• The records:

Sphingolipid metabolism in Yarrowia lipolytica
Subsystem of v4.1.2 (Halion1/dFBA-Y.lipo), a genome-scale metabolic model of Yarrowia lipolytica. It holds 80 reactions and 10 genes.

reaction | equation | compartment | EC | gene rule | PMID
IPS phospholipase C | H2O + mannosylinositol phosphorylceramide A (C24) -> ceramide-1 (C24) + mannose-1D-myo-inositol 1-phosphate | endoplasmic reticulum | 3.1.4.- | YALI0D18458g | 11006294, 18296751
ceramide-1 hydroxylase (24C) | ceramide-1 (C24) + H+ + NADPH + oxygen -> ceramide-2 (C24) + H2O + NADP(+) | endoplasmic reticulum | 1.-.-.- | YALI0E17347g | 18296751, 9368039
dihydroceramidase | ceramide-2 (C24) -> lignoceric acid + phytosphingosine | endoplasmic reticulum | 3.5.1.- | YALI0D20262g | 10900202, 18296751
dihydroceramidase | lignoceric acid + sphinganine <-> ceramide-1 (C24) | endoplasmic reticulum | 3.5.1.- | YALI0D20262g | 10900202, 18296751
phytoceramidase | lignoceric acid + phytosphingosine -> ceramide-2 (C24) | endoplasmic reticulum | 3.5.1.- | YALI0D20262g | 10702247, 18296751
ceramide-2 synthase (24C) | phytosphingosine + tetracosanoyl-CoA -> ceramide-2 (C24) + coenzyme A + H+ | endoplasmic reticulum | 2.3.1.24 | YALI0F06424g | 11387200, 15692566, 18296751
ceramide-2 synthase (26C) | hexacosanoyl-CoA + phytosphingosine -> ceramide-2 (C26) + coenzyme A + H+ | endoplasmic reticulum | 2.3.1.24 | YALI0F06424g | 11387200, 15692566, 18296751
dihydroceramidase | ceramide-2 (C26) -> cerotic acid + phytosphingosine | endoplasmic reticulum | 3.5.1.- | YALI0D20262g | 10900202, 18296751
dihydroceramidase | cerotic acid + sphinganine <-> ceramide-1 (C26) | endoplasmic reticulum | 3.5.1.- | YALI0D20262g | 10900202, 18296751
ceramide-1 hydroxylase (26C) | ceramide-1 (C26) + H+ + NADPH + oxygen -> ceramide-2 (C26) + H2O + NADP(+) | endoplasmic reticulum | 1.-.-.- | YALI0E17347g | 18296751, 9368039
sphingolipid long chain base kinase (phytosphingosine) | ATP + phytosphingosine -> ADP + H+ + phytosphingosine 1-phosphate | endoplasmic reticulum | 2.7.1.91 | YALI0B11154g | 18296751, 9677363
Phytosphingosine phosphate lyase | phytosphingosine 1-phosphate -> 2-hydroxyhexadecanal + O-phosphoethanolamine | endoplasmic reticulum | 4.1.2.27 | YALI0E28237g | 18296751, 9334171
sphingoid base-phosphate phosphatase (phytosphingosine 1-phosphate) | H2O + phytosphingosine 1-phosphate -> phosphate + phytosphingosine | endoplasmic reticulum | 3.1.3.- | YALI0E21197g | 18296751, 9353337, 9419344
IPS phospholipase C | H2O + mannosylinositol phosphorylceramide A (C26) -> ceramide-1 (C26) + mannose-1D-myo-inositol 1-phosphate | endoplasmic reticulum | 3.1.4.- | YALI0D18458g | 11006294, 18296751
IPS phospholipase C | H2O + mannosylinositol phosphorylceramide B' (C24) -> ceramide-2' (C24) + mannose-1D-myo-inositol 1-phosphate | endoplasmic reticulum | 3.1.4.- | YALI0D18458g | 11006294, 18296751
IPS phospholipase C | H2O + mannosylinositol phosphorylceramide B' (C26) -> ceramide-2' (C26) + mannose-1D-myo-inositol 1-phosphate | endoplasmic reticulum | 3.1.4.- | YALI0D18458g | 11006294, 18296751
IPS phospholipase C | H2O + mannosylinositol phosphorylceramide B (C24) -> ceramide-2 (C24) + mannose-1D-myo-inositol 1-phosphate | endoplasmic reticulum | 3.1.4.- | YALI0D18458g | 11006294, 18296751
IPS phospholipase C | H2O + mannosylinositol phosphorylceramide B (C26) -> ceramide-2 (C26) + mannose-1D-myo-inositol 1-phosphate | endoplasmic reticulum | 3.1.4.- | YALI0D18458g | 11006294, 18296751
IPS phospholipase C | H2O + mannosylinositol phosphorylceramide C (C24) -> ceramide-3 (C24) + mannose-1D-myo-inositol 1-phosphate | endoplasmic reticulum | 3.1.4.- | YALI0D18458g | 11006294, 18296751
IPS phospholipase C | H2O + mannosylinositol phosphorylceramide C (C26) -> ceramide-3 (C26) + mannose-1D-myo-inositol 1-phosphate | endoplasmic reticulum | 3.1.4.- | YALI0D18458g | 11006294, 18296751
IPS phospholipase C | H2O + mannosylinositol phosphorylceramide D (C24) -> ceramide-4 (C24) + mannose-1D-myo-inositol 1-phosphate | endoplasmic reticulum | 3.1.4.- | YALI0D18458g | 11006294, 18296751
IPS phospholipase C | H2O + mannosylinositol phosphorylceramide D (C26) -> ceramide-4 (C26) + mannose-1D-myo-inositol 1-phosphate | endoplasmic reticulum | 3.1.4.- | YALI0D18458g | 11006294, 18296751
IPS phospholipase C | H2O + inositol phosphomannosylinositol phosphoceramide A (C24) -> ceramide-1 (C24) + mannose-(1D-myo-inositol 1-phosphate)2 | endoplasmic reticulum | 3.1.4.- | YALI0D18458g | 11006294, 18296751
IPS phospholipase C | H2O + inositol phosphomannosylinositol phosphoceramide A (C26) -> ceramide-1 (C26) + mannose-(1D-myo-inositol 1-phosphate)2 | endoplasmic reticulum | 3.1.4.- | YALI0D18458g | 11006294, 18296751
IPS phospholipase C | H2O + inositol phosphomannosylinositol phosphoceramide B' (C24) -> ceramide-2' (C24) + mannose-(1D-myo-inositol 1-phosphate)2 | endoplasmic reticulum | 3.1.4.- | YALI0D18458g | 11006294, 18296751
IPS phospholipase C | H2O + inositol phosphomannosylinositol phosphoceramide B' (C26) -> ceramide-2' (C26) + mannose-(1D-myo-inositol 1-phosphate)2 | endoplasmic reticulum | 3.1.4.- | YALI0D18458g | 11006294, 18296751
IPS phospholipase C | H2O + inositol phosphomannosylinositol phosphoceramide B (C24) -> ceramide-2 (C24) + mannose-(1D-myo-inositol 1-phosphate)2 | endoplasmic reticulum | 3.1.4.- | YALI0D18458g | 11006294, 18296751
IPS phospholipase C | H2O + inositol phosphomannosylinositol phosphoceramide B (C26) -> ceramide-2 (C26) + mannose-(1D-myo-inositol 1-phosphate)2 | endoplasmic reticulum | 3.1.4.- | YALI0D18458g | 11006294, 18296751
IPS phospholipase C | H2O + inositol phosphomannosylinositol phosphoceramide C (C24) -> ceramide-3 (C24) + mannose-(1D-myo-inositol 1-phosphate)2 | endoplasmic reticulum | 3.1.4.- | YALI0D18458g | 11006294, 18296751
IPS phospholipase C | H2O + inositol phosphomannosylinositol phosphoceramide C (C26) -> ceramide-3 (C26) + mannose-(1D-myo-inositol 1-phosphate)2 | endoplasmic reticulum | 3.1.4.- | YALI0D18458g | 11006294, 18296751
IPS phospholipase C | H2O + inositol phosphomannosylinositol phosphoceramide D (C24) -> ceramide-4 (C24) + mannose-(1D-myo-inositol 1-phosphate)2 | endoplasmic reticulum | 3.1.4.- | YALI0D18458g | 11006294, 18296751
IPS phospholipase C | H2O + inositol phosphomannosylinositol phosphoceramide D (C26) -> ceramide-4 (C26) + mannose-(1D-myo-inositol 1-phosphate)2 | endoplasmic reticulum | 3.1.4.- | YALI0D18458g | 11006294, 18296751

* * *

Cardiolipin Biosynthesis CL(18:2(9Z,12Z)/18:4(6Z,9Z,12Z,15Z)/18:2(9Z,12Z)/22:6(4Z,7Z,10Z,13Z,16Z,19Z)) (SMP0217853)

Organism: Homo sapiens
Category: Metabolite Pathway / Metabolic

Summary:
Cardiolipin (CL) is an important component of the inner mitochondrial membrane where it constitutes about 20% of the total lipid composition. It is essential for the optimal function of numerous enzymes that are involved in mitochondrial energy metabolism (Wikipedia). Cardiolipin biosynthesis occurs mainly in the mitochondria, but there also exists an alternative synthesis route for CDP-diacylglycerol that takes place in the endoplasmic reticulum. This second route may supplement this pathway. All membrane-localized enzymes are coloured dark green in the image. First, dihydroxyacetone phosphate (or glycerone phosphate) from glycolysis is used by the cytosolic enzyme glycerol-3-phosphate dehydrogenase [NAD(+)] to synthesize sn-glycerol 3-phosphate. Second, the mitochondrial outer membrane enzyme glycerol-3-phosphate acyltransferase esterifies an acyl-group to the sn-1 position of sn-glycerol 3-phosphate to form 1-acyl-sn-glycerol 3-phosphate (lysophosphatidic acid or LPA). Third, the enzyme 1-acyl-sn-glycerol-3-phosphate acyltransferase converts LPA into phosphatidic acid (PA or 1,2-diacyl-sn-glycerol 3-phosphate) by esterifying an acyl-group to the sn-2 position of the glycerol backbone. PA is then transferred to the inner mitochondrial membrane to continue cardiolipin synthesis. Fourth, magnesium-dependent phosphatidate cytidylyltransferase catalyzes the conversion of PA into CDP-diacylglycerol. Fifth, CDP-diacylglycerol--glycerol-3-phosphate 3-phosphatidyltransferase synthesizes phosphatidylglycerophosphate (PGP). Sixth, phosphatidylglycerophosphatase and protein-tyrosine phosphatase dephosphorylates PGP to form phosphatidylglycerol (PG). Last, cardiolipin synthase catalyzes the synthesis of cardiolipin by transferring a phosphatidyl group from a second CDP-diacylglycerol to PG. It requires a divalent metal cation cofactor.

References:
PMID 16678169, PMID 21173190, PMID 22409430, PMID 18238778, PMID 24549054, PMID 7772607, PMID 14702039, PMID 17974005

---

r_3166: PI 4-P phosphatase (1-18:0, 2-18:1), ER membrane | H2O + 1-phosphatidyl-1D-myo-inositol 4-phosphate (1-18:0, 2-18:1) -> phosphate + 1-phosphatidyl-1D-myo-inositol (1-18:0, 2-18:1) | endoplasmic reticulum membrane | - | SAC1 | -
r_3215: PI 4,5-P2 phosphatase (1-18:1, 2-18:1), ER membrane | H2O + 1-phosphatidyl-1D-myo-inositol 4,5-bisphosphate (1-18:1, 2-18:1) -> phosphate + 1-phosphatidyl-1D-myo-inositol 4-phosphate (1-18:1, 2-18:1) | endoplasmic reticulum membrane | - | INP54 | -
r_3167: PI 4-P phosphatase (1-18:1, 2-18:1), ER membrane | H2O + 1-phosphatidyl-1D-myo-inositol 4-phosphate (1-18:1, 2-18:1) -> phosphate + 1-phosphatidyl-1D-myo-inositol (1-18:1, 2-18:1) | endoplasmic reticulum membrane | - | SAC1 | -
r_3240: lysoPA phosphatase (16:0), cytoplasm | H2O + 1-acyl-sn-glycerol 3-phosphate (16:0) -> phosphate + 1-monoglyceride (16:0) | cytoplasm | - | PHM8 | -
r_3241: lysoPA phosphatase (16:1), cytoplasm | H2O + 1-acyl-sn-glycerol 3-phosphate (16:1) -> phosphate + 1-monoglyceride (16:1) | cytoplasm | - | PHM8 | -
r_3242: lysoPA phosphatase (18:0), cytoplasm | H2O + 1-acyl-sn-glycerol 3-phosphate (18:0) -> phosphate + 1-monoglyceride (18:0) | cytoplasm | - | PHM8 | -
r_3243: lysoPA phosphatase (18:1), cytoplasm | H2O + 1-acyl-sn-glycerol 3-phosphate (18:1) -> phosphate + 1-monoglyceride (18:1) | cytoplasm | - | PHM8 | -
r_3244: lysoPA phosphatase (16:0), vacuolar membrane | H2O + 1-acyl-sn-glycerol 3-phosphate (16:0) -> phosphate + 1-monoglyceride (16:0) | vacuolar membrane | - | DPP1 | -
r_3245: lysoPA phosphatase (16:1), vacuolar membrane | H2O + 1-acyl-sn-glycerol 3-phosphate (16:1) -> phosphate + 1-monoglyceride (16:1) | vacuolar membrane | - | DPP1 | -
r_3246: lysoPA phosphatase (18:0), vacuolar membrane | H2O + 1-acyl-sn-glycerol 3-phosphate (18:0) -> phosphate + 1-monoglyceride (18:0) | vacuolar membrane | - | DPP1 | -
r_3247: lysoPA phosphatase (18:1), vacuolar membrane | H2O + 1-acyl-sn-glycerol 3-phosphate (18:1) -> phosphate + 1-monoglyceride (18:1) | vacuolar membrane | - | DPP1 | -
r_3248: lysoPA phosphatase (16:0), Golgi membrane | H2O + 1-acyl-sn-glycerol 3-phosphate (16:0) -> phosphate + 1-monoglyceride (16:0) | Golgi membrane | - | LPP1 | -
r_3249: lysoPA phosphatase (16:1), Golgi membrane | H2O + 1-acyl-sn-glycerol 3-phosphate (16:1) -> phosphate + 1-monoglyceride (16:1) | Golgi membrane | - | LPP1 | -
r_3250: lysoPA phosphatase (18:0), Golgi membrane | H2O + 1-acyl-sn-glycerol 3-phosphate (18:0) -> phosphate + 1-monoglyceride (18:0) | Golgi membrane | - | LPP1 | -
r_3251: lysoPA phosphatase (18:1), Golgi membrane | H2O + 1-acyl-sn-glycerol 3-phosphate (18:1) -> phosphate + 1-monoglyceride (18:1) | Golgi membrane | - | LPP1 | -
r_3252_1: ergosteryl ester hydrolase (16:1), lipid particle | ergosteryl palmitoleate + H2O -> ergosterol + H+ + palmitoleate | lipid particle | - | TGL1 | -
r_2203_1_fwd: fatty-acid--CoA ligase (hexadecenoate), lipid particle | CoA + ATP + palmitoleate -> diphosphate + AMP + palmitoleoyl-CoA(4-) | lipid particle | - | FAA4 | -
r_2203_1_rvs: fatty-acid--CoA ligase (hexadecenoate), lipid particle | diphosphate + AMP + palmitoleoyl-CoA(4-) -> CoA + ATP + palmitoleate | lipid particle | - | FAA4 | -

• Action item:
Check each line of the entries above for the string "ligase", and return those that contain it.

• Output for this task:
r_2203_1_fwd: fatty-acid--CoA ligase (hexadecenoate), lipid particle | CoA + ATP + palmitoleate -> diphosphate + AMP + palmitoleoyl-CoA(4-) | lipid particle | - | FAA4 | -
r_2203_1_rvs: fatty-acid--CoA ligase (hexadecenoate), lipid particle | diphosphate + AMP + palmitoleoyl-CoA(4-) -> CoA + ATP + palmitoleate | lipid particle | - | FAA4 | -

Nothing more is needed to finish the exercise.